§ Task statement
Return only the stretch of the material below that begins with the line containing "ADP-ribose diphosphatase: FUAX_12200." and ends with the line containing "FUAX_23340; phosphopentomutase: FUAX_52190.", exactly; both of those lines belong to it.
◇ ◇ ◇
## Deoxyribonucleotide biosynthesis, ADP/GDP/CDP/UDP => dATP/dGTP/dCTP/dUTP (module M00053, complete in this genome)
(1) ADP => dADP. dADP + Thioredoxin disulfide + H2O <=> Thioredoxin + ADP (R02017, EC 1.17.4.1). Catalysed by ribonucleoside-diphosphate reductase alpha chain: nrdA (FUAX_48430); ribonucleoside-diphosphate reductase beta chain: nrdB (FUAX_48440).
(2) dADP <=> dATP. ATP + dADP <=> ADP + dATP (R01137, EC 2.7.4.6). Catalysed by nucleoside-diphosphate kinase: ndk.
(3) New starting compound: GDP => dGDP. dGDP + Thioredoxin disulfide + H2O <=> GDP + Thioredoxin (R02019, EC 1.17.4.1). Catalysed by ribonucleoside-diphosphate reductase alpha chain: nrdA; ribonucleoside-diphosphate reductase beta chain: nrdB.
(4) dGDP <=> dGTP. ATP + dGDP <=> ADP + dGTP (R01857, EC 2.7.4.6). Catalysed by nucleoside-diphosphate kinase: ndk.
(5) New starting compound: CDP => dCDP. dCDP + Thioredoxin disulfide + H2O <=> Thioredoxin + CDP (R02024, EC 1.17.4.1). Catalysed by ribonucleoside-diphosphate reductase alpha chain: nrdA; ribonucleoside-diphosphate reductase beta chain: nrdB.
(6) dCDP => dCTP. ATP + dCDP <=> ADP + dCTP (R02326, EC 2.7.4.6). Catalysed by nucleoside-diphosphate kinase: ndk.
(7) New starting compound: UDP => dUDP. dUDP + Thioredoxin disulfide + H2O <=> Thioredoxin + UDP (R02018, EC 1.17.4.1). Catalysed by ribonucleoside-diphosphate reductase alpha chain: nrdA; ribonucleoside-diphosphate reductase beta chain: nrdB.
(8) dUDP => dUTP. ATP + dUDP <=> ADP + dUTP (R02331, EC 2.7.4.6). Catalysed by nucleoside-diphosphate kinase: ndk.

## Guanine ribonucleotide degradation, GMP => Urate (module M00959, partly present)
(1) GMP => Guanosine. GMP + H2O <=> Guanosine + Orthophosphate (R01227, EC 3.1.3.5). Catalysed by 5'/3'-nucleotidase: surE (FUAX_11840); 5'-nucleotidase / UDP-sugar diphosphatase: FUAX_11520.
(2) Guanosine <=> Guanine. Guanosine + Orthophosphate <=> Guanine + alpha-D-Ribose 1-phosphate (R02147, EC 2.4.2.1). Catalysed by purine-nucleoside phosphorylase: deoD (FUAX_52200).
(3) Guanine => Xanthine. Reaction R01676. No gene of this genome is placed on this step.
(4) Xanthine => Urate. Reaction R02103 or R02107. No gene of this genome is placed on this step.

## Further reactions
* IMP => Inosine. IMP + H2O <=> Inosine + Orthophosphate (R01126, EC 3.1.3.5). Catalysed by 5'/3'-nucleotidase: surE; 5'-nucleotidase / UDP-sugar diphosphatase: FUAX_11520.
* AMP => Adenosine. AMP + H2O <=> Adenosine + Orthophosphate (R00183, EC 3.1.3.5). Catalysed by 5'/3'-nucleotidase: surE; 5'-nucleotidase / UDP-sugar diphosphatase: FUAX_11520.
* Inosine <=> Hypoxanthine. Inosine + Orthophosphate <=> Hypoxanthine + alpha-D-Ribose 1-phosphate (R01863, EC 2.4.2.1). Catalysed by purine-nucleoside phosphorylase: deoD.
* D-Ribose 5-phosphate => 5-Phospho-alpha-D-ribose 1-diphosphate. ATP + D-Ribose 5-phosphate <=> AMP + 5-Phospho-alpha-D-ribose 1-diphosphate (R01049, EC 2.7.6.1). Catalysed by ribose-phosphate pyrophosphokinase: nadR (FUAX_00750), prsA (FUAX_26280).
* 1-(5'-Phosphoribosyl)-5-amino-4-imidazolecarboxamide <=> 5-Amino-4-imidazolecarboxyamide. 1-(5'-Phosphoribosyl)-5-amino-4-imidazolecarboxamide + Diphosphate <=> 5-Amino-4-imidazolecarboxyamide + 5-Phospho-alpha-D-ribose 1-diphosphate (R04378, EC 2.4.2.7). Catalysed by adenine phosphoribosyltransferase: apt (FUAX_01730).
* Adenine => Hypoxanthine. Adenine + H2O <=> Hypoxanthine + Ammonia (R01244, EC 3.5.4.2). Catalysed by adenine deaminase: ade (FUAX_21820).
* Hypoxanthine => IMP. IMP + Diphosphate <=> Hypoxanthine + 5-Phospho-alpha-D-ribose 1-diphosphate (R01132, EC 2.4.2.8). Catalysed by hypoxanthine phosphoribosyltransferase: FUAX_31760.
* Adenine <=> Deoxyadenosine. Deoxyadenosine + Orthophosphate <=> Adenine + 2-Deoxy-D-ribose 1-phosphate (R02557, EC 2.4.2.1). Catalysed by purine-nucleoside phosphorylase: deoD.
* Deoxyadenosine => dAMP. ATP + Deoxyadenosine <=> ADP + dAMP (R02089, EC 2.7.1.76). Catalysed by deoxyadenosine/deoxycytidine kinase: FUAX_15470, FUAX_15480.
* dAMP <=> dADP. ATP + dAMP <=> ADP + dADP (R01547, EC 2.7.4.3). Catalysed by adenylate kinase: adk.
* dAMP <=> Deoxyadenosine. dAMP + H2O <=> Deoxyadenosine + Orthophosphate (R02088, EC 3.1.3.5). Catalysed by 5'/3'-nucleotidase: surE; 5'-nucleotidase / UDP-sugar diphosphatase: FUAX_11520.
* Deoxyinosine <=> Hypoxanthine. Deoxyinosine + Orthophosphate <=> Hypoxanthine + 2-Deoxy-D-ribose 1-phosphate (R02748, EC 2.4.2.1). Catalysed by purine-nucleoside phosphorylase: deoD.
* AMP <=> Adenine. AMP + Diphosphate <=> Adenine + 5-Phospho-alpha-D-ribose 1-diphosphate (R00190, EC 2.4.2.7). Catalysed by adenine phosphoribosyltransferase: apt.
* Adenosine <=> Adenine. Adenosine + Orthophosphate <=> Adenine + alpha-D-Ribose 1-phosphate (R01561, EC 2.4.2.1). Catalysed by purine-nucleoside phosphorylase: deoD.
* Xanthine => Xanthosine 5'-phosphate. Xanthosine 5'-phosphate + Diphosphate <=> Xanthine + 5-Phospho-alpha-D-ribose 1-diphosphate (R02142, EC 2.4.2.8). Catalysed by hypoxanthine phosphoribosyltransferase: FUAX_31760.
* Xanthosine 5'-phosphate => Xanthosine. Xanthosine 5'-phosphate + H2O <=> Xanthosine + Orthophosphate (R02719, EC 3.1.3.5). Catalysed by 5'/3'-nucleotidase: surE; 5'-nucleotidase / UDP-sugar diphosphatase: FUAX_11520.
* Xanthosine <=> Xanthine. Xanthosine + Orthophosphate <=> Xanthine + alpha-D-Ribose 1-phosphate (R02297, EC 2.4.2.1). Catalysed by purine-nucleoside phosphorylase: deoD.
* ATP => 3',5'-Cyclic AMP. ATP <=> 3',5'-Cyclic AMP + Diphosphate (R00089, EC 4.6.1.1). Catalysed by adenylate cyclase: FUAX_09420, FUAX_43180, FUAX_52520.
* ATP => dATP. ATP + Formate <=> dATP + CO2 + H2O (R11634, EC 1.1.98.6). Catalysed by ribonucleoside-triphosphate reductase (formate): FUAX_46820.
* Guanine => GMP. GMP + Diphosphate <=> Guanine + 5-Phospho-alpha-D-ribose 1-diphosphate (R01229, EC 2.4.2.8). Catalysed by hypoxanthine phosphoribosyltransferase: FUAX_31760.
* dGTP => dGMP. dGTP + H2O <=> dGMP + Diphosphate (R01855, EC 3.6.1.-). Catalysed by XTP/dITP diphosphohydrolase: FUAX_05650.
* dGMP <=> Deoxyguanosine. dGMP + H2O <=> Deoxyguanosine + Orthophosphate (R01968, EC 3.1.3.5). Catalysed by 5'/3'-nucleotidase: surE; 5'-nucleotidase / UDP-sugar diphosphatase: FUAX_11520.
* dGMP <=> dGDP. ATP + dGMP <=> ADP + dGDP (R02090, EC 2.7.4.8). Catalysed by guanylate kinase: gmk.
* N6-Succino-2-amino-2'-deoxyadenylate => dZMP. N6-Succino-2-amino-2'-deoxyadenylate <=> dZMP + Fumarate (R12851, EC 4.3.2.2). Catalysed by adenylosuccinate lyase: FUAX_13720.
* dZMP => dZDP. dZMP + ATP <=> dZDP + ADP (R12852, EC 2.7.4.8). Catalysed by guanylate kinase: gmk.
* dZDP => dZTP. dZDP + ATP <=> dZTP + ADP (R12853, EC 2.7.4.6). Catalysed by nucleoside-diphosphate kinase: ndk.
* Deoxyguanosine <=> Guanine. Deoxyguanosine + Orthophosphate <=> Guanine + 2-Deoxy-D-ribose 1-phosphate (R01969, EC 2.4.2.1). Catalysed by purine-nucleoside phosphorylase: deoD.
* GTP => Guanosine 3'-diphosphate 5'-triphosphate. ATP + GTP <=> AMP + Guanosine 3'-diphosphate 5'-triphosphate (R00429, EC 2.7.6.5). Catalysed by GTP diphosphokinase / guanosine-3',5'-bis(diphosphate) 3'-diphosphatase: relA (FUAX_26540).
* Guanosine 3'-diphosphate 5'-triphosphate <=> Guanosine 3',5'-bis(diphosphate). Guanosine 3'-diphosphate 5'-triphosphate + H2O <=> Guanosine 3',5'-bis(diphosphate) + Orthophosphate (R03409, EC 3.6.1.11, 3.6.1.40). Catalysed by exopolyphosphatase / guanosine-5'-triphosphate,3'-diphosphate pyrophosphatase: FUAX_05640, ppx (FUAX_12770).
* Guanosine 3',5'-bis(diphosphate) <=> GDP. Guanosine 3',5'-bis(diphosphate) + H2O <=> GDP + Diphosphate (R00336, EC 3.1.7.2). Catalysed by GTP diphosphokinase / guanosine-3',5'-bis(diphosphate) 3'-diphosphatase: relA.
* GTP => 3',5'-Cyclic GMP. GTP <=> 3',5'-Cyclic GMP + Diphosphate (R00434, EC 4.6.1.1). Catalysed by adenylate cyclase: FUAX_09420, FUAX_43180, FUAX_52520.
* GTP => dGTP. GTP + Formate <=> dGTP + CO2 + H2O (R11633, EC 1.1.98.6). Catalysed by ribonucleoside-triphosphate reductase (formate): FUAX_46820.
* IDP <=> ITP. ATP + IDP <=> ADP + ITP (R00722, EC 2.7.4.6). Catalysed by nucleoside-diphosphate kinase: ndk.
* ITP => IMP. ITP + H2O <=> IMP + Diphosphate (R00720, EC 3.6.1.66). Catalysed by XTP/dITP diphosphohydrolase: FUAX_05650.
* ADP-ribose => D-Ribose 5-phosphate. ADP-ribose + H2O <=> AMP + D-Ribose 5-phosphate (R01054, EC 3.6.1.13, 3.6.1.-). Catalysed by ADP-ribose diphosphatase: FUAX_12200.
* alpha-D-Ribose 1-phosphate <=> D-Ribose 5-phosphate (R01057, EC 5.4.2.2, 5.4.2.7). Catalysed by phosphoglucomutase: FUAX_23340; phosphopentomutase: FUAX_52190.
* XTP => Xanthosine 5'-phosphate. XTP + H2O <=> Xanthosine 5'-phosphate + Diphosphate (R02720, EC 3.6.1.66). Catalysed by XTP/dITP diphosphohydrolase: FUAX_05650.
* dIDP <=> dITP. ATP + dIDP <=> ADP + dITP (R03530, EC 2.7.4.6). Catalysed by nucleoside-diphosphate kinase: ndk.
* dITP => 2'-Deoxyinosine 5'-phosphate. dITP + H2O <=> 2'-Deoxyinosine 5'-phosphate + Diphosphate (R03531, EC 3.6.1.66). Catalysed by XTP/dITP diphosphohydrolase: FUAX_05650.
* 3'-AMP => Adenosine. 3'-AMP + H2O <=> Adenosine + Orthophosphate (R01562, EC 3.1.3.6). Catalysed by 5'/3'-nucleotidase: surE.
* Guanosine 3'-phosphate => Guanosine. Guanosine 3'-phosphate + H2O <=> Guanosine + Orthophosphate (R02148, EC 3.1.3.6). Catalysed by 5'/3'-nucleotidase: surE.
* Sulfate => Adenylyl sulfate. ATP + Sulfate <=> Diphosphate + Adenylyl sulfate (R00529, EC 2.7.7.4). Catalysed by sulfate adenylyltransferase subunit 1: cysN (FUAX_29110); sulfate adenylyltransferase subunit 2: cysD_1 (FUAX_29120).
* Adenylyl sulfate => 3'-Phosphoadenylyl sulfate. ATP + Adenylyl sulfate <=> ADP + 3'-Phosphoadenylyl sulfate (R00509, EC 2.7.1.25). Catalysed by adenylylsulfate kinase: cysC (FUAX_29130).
◇ ◇ ◇
§ Problem solution
* ADP-ribose => D-Ribose 5-phosphate. ADP-ribose + H2O <=> AMP + D-Ribose 5-phosphate (R01054, EC 3.6.1.13, 3.6.1.-). Catalysed by ADP-ribose diphosphatase: FUAX_12200.
* alpha-D-Ribose 1-phosphate <=> D-Ribose 5-phosphate (R01057, EC 5.4.2.2, 5.4.2.7). Catalysed by phosphoglucomutase: FUAX_23340; phosphopentomutase: FUAX_52190.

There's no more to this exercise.